No Third Parties
W2 only - Must be available to work with no sponsorship needed now or in the future.
LOCAL CANDIDATES PREFERRED!!
The ideal candidate must have 8+ years of hands-on data engineering experience building large-scale ETL pipelines using Apache Spark, Hadoop, Python, and SQL. They also need a strong background in the payments or financial sector, paired with excellent communication skills to effectively influence and partner with cross-functional teams.
***Only qualified Big Data Engineer candidates located near Arlington, VA to be considered due to the position requiring an onsite presence. ***
Required Education
• Bachelor''''s degree in a quantitative discipline such as Engineering, Mathematics, Finance, Business, or a related field. Equivalent practical experience may also be considered.
Required Qualifications/Skills/Experience:
• Experience as a Data Engineer or in a similar role, with a strong understanding of data engineering concepts and methodologies.
• Strong knowledge of writing and optimizing SQL queries to retrieve, manipulate, and analyze data efficiently.
• Hands-on experience with big data technologies such as:
• Apache Spark (PySpark, Spark SQL, Spark Streaming)
• Hadoop ecosystem (HDFS/ Ozone, Hive, YARN)
• Understanding data modeling concepts and database design to support scalable data solutions.
• Familiarity with Python.
• Ability to analyze and troubleshoot data issues and provide solutions with minimal supervision.
• Basic knowledge of testing and validating data to ensure accuracy and consistency in data pipelines.
• Excellent verbal and written communication skills, with the ability to articulate complex ideas clearly and concisely to both technical and non-technical stakeholders.
Role:
This role focuses on designing, implementing, and maintaining scalable enterprise ETL processes and robust data pipelines for a global client base. You will leverage big data frameworks like Apache Spark and Hadoop, along with SQL and Python, to optimize data processing and ensure high data quality. Working closely with cross-functional teams, you will automate routine tasks and deliver accurate, high-value data solutions across various industries.
Responsibilities:
• Support the design, implementation, and maintenance of enterprise ETL processes for data platforms, for a global client base.

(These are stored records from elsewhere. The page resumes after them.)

- SPOM_SPAC513.04 (SPAC513.04), uncharacterized protein: target of RNA polymerase II cis-regulatory region sequence-specific DNA binding, high-throughput direct assay, PMID 40015273
- ams1 (SPAC513.05), alpha-mannosidase: target of RNA polymerase II cis-regulatory region sequence-specific DNA binding, high-throughput direct assay, PMID 40015273
- dut1 (SPAC644.05c), deoxyuridine 5'-triphosphate nucleotidohydrolase: target of RNA polymerase II cis-regulatory region sequence-specific DNA binding, high-throughput direct assay, PMID 40015273
- mrc1 (SPAC694.06c), claspin: target of RNA polymerase II cis-regulatory region sequence-specific DNA binding, high-throughput direct assay, PMID 40015273
- slp1 (SPAC821.08c), ubiquitin ligase Slp1: target of RNA polymerase II cis-regulatory region sequence-specific DNA binding, high-throughput direct assay, PMID 40015273
- eng1 (SPAC821.09), cell septum surface endo-1,3-beta-glucanase Eng1: target of RNA polymerase II cis-regulatory region sequence-specific DNA binding, high-throughput direct assay, PMID 40015273
- tos4 (SPAP14E8.02), transcription factor: target of RNA polymerase II cis-regulatory region sequence-specific DNA binding, high-throughput direct assay, PMID 40015273
- mei3 (SPBC119.04), meiosis inducing protein Mei3;protein Mei3: target of RNA polymerase II cis-regulatory region sequence-specific DNA binding, high-throughput direct assay, PMID 40015273
- rti1 (SPBC119.14), DNA repair and recombination protein: target of RNA polymerase II cis-regulatory region sequence-specific DNA binding, high-throughput direct assay, PMID 40015273
- pht1 (SPBC11B10.10c), histone H2A.Z-like protein Pht1: target of RNA polymerase II cis-regulatory region sequence-specific DNA binding, high-throughput direct assay, PMID 40015273
- mef1 (SPBC1306.01c), mitochondrial translation elongation factor G: target of RNA polymerase II cis-regulatory region sequence-specific DNA binding, high-throughput direct assay, PMID 40015273
- trm734 (SPBC1306.02), protein Trm734: target of RNA polymerase II cis-regulatory region sequence-specific DNA binding, high-throughput direct assay, PMID 40015273
- rev1 (SPBC1347.01c), deoxycytidyl transferase Rev1: target of RNA polymerase II cis-regulatory region sequence-specific DNA binding, high-throughput direct assay, PMID 40015273
- ani1 (SPBC1347.02), FKBP-type peptidyl-prolyl cis-trans isomerase: target of RNA polymerase II cis-regulatory region sequence-specific DNA binding, high-throughput direct assay, PMID 40015273
- meu14 (SPBC1347.03), sporulation specific PIL domain protein Meu14: target of RNA polymerase II cis-regulatory region sequence-specific DNA binding, high-throughput direct assay, PMID 40015273
- cdc18 (SPBC14C8.07c), MCM loader: target of RNA polymerase II cis-regulatory region sequence-specific DNA binding, high-throughput direct assay, PMID 40015273
- mrpl24 (SPBC14C8.10), mitochondrial 54S ribosomal protein bL28m: target of RNA polymerase II cis-regulatory region sequence-specific DNA binding, high-throughput direct assay, PMID 40015273
- SPOM_SPBC1778.03C (SPBC1778.03c), NADH pyrophosphatase: target of RNA polymerase II cis-regulatory region sequence-specific DNA binding, high-throughput direct assay, PMID 40015273
- spo6 (SPBC1778.04), Spo4-Spo6 kinase complex regulatory subunit Spo6: target of RNA polymerase II cis-regulatory region sequence-specific DNA binding, high-throughput direct assay, PMID 40015273
- suc22 (SPBC25D12.04), ribonucleotide reductase small subunit Suc22: target of RNA polymerase II cis-regulatory region sequence-specific DNA binding, high-throughput direct assay, PMID 40015273
- ppk25 (SPBC32C12.03c), serine/threonine protein kinase Ppk25: target of RNA polymerase II cis-regulatory region sequence-specific DNA binding, high-throughput direct assay, PMID 40015273
a holo [CurB acyl-carrier protein] (cpd48688) in ModelSEED biochemistry

formula C14H26N3O8PR2S, charge 0; SMILES *[NH2+][C@@H](COP(=O)([O-])OCC(C)(C)[C@@H](O)C(=O)NCCC(=O)NCCS)C(*)=O

MetaCyc CurB-ACP

Formed in:
- H2O + an acetoacetyl-ACPI domain within [CurA pks] + an acetyl-[CurB acyl-carrier protein] <=> H+ + a holo [CurB acyl-carrier protein] + an (S)-3-hydroxy-3-methylglutaryl-ACPI domain within [CurA pks] (rxn57642)
Consumed in:
- Malonyl-CoA + a holo [CurB acyl-carrier protein] <=> CoA + a malonyl-[CurB acyl-carrier protein] (rxn57982)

• Develop scalable and efficient code to process data, ensuring availability and accessibility in a timely manner.
• Leverage big data processing frameworks such as Apache Spark and Hadoop to build and optimize data pipelines.
• Collaborate with senior engineers to address data challenges, contributing to solutions that maintain high data quality.
• Assist in the data delivery process, working alongside Data Engineers and Analysts to support accurate, high-value data solutions across various clients and industries.
• Build strong working relationships with team members and clients, contributing to both local and global projects.
• Learn and apply industry best practices, including version control, code reviews, and data validation, to ensure quality in data processes.
• Use SQL and other database technologies to help optimize data processing and reduce the time required to handle large data sets.
• Design, implement, and maintain data pipelines using ETL frameworks, orchestration tools, and distributed data processing engines.
• Participate in efforts to automate routine data tasks and streamline processes.
• Comply with all Mastercard internal policies and adhere to external regulations.